Ноздренко опасливо покосился на следователя, присел над упавшим, посмотрел на его горло, брезгливо взял запястье японца.
– Пульс есть. Без сознания просто.
– Черт. Значит, так. Я сейчас оформляю признание, готовлю протокол допроса. Вызывай конвой, пусть оттащат в камеру. Отлежится часа четыре… Ладно, шесть, мне тоже похавать чего-то надо. Потом снова на допрос, будем все честь по чести оформлять. Только… – задумался Вульфсон, – я не знаю, что оформлять.
– В каком смысле? – удивился Ноздренко, носком сапога поворачивавший лицо арестованного к свету.
– Да ведь он, похоже, того… настоящий, – Вульфсон даже пригнулся, вглядываясь в разбитое лицо лежавшего на полу человека, – может, правда, японец? Да, история… Не случайно нарком по его поводу звонил. Предупреждал ведь специально, чтобы внимательней были. Ты вот что, у них там, наверху, часто все меняется, так что давай его в камеру пока одного. Пусть в одиночке полежит, очухается, я доложу Соколову, а там решим, как и что. Усёк?
– Так точно, усёк. – И Ноздренко вызвал конвой.
Вульфсон снял трубку и попросил соединить с майором госбезопасности Соколовым. Дождавшись ответа, торопливо заговорил:
– Товарищ майор госбезопасности, арестованный Чен сознался…
Через час с четвертью Соколов с комиссаром Минаевым стояли перед наркомом и рассказывали о событиях прошедших дней:
– Когда по вашему приказу, товарищ нарком, Чена взяли в настоящий оборот, он долго молчал. Около недели, товарищ нарком, хотя мы не щадили ни себя, ни его.

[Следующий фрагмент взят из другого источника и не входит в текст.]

- adenylyl sulfate + ATP -> ADP + H+ + PAPS in the cytosol. ATP:adenylylsulfate 3'-phosphotransferase (EC 2.7.1.25), encoded by PAPSS1 or PAPSS2. PMID 10679223, 11931637.
- H2O + IDP -> H+ + IMP + Pi in the extracellular. IDP phosphohydrolase (EC 3.6.1.5, 3.6.1.6), encoded by ENTPD2 or ENTPD1 or ENTPD3 or CANT1 or ENTPD5 or ENTPD8 or ENTPD4 or ENTPD6. PMID 15652174, 16752921, 17095758.
- 5,6-Dihydrouracil + NAD+ <-> H+ + NADH + uracil in the cytosol. 5,6-dihydrouracil:NAD+ oxidoreductase (EC 1.3.1.1), no gene assigned. PMID 1260500.
- 2-deoxy-D-ribose-1-phosphate + uracil <-> deoxyuridine + Pi in the cytosol. deoxyuridine:orthophosphate 2-deoxy-D-ribosyltransferase (EC 2.4.2.3), encoded by UPP2 or UPP1. PMID 14038100, 14156740, 6198074, 7838140.
- ATP + deoxyuridine -> ADP + dUMP + H+ in the cytosol. ATP:deoxyuridine 5'-phosphotransferase (EC 2.7.1.21), encoded by TK1. PMID 1063125, 16630572, 3457791.
- ATP + thymidine -> ADP + dTMP + H+ in the mitochondria. ATP:thymidine 5'-phosphotransferase (EC 2.7.1.21), encoded by TK2. PMID 1063125, 14519855, 3457791.
- dCDP + H2O -> dCMP + H+ + Pi in the cytosol. dCDP nucleotidohydrolase (EC 3.6.1.12), encoded by DCTPP1. PMID 6121703.
- dCMP + H2O -> dUMP + NH3 in the cytosol. dCMP aminohydrolase (EC 3.5.4.12), encoded by DCTD. PMID 8448179.
- dCDP + dGDP <-> dCMP + dGTP in the cytosol. UMP/CMP kinase (dCDP) (EC 2.7.4.14), no gene assigned.
- 2 dCDP <-> dCMP + dCTP in the cytosol. cytidine/uridine monophosphate kinase (dCDP) (EC 2.7.4.14), encoded by CMPK1.
- dADP + dCDP <-> dATP + dCMP in the cytosol. cytidine/uridine monophosphate kinase (dADP) (EC 2.7.4.14), encoded by CMPK1.
- 2 dADP <-> dAMP + dATP in the cytosol. adenylate kinase (dADP) (EC 2.7.4.3), encoded by AK5.
- dADP + UDP <-> dATP + UMP in the cytosol. cytidine/uridine monophosphate kinase (dADP) (EC 2.7.4.14), encoded by CMPK1.
- CDP + dADP <-> CMP + dATP in the cytosol. cytidine/uridine monophosphate kinase (CDP) (EC 2.7.4.14), encoded by CMPK1.
- CDP + UDP <-> CTP + UMP in the cytosol. cytidine/uridine monophosphate kinase (CDP) (EC 2.7.4.14), encoded by CMPK1.
- CDP + dCDP <-> CTP + dCMP in the cytosol. cytidine/uridine monophosphate kinase (CDP) (EC 2.7.4.14), encoded by CMPK1.
- 2 CDP <-> CMP + CTP in the cytosol. cytidine/uridine monophosphate kinase (CDP) (EC 2.7.4.14), encoded by CMPK1.
- dCDP + UDP <-> dCMP + UTP in the cytosol. cytidine/uridine monophosphate kinase (dCDP) (EC 2.7.4.14), encoded by CMPK1.
- dCDP + GDP <-> dCMP + GTP in the cytosol. adenylate kinase (dCDP) (EC 2.7.4.3), encoded by AK5.
- 2 UDP <-> UMP + UTP in the cytosol. cytidine/uridine monophosphate kinase (UDP) (EC 2.7.4.14), encoded by CMPK1.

Бессонница, «стойка», физические методы воздействия – все в полную силу, как с непримиримым врагом народа и Советской власти. Следователи на износ работали, сами без сна, без отдыха. Всю душу из него вынули, молчал. Неделю назад после ночного допроса, как обычно, вернули его в камеру. Дали завтрак, выдали очки, он в очках при взятии был, так точно! Так он, сволочь бандитская, разломал свои собственные очки, раздавил тайком стекла и съел.

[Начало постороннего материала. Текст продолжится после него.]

Path2Models BMID000000141143: Histidine metabolism
Organism: Salmonella typhimurium (strain LT2 / SGSC1412 / ATCC 700720)
20 reactions and 24 genes.
The model assigns no subsystems; reactions are grouped by the KEGG pathway of their KEGG reaction. Arrows are two-way because the pipeline did not curate directions.

1. 4-imidazolone-5-propanoate amidohydrolase, EC 3.5.2.7
   H(+) + H2O + 4-Imidazolone-5-propanoate <-> H(+) + N-formimidoyl-L-glutamate(1-)  (intracellular)
   Genes: hutI [STM0787] or MetaCyc_GH9O_2729_MONOMER

2. N-Formimino-L-glutamate formiminohydrolase, EC 3.5.3.8
   H2O + N-formimidoyl-L-glutamate(1-) <-> formamide + L-glutamate  (intracellular)
   Genes: hutG [STM0788] or MetaCyc_GH9O_2728_MONOMER

3. 5-Amino-2-oxopentanoate:2-oxoglutarate aminotransferase, EC 2.6.1.9
   3-(imidazol-4-yl)-2-oxopropyl phosphate(2-) + L-glutamate <-> L-histidinol phosphate(1-) + 2-oxoglutarate  (intracellular)
   Genes: hisC [STM2073] or MetaCyc_GH9O_958_MONOMER

4. R00270
   H(+) + H2O + 4-oxoglutaramate <-> H(+) + NH4(+) + 2-oxoglutarate  (intracellular)

5. L-histidine ammonia-lyase (urocanate-forming), EC 4.3.1.3
   NH4(+) + trans-urocanate <-> L-histidine zwitterion  (intracellular)
   Genes: hutH [STM0791] or MetaCyc_GH9O_2725_MONOMER

6. L-histidinal:NAD+ oxidoreductase, EC 1.1.1.23
   H2O + L-histidinal + NAD(+) <-> 2 H(+) + NADH(2-) + L-histidine zwitterion  (intracellular)
   Genes: hisD [STM2072] or MetaCyc_GH9O_959_MONOMER

7. S-adenosyl-L-methionine:L-histidine N-methyltransferase, EC 2.1.1.-
   H(+) + S-adenosyl-L-homocysteine + N(pros)-methyl-L-histidine <-> L-histidine zwitterion + S-adenosyl-L-methionine  (intracellular)
   Genes: fliB [STM1958]

8. L-Histidinol:NAD+ oxidoreductase, EC 1.1.1.23
   H(+) + NADH(2-) + L-histidinal <-> L-histidinol(1+) + NAD(+)  (intracellular)
   Genes: hisD [STM2072] or MetaCyc_GH9O_959_MONOMER

9. L-Histidinol-phosphate phosphohydrolase, EC 3.1.3.15
   L-histidinol(1+) + phosphate <-> L-histidinol phosphate(1-) + H2O  (intracellular)
   Genes: hisB [STM2074] or MetaCyc_GH9O_957_MONOMER

10. N-Formimino-L-glutamate iminohydrolase, EC 3.5.3.13
   H2O + N-formimidoyl-L-glutamate(1-) <-> N-formyl-L-glutamate(2-) + NH4(+)  (intracellular)

11. N-Formyl-L-glutamate amidohydrolase, EC 3.5.1.68
   formate + L-glutamate <-> N-formyl-L-glutamate(2-) + H2O  (intracellular)

12. R04558, EC 2.4.2.-, 4.1.3.-
   H(+) + D-erythro-1-(imidazol-4-yl)glycerol 3-phosphate(2-) + 5-amino-1-(5-phospho-D-ribosyl)imidazole-4-carboxamide(2-) + L-glutamate <-> 5-[(5-phospho-1-deoxy-D-ribulos-1-ylimino)methylamino]-1-(5-phospho-D-ribosyl)imidazole-4-carboxamide + L-glutamine zwitterion  (intracellular)
   Genes: hisF [STM2077] or hisH [STM2075] or MetaCyc_GH9O_954_MONOMER or MetaCyc_GH9O_956_MONOMER

13. N-(5'-Phospho-D-ribosylformimino)-5-amino-1- (5''-phospho-D-ribosyl)-4-imidazolecarboxamide ketol-isomerase, EC 5.3.1.16
   1-(5-phospho-D-ribosyl)-5-[(5-phospho-D-ribosylamino)methylideneamino]imidazole-4-carboxamide(4-) <-> 5-[(5-phospho-1-deoxy-D-ribulos-1-ylimino)methylamino]-1-(5-phospho-D-ribosyl)imidazole-4-carboxamide  (intracellular)
   Genes: hisA [STM2076] or MetaCyc_GH9O_955_MONOMER

14. 5-Formiminotetrahydrofolate:L-glutamate N-formiminotransferase, EC 2.1.2.5, 4.3.1.4
   L-glutamate + 5-formimidoyltetrahydrofolate(2-) <-> N-formimidoyl-L-glutamate(1-) + (6S)-5,6,7,8-tetrahydrofolate  (intracellular)
   Genes: hutG [STM0788]

15. 1-(5-phospho-D-ribosyl)-ATP:diphosphate phospho-alpha-D-ribosyl-transferase, EC 2.4.2.17
   ATP + 5-phosphoribosyl diphosphate <-> diphosphate(3-) + 1-(5-phospho-D-ribosyl)-ATP  (intracellular)
   Genes: hisG [STM2071] or MetaCyc_GH9O_960_MONOMER

16. Phosphoribosyl-ATP pyrophosphohydrolase, EC 3.6.1.31
   H(+) + diphosphate(3-) + 1-(5-phosphoribosyl)-5'-AMP <-> 1-(5-phospho-D-ribosyl)-ATP + H2O  (intracellular)
   Genes: hisI [STM2078] or MetaCyc_GH9O_953_MONOMER

17. D-erythro-1-(Imidazol-4-yl)glycerol 3-phosphate hydro-lyase, EC 4.2.1.19
   3-(imidazol-4-yl)-2-oxopropyl phosphate(2-) + H2O <-> D-erythro-1-(imidazol-4-yl)glycerol 3-phosphate(2-)  (intracellular)
   Genes: hisB [STM2074] or MetaCyc_GH9O_957_MONOMER

18. 1-(5-phospho-D-ribosyl)-AMP 1,6-hydrolase, EC 3.5.4.19
   1-(5-phospho-D-ribosyl)-5-[(5-phospho-D-ribosylamino)methylideneamino]imidazole-4-carboxamide(4-) <-> 1-(5-phosphoribosyl)-5'-AMP + H2O  (intracellular)
   Genes: hisI [STM2078] or MetaCyc_GH9O_953_MONOMER

19. 4,5-Dihydro-4-oxo-5-imidazolepropanoate hydro-lyase, EC 4.2.1.49
   H(+) + 4-Imidazolone-5-propanoate <-> H(+) + H2O + trans-urocanate  (intracellular)
   Genes: MetaCyc_GH9O_2726_MONOMER

20. R04282
   H(+) + H2O + 4-Imidazolone-5-propanoate <-> H(+) + formyl-isoglutamine  (intracellular)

– Что съел? – недоуменно воззрился на докладывавших Ежов.
– Очки, товарищ нарком! То есть не целиком, конечно, они в металлической оправе были. Стекла он выдавил из оправы, раздавил незаметно, видимо локтем, и по кускам сожрал. Видимо, хотел кончить самоубийством.
– Он что – один в камере был?
– Никак нет. К нему в камеру был подсажен арестованный Новоселов – тоже бывший сотрудник, из наружного наблюдения. Уже приговорен к высшей мере как японо-польский шпион – за их посольствами следил, но используем на благо Советской родины, так сказать. Он вовремя заметил, что подследственный Чен, то есть японец этот, Ода, корчится. Увидел очки разбитые, все понял. Вызвал вахтера, доставили Чена в лазарет. Делали промывание желудка, но безуспешно – желудок пустой. Однако недобиток японский, как в народе говорят, отлежался. Неделю провалялся в лазарете, отъелся, шпионская морда, так и не помер.
– Силен, – с ноткой издевательства произнес Ежов.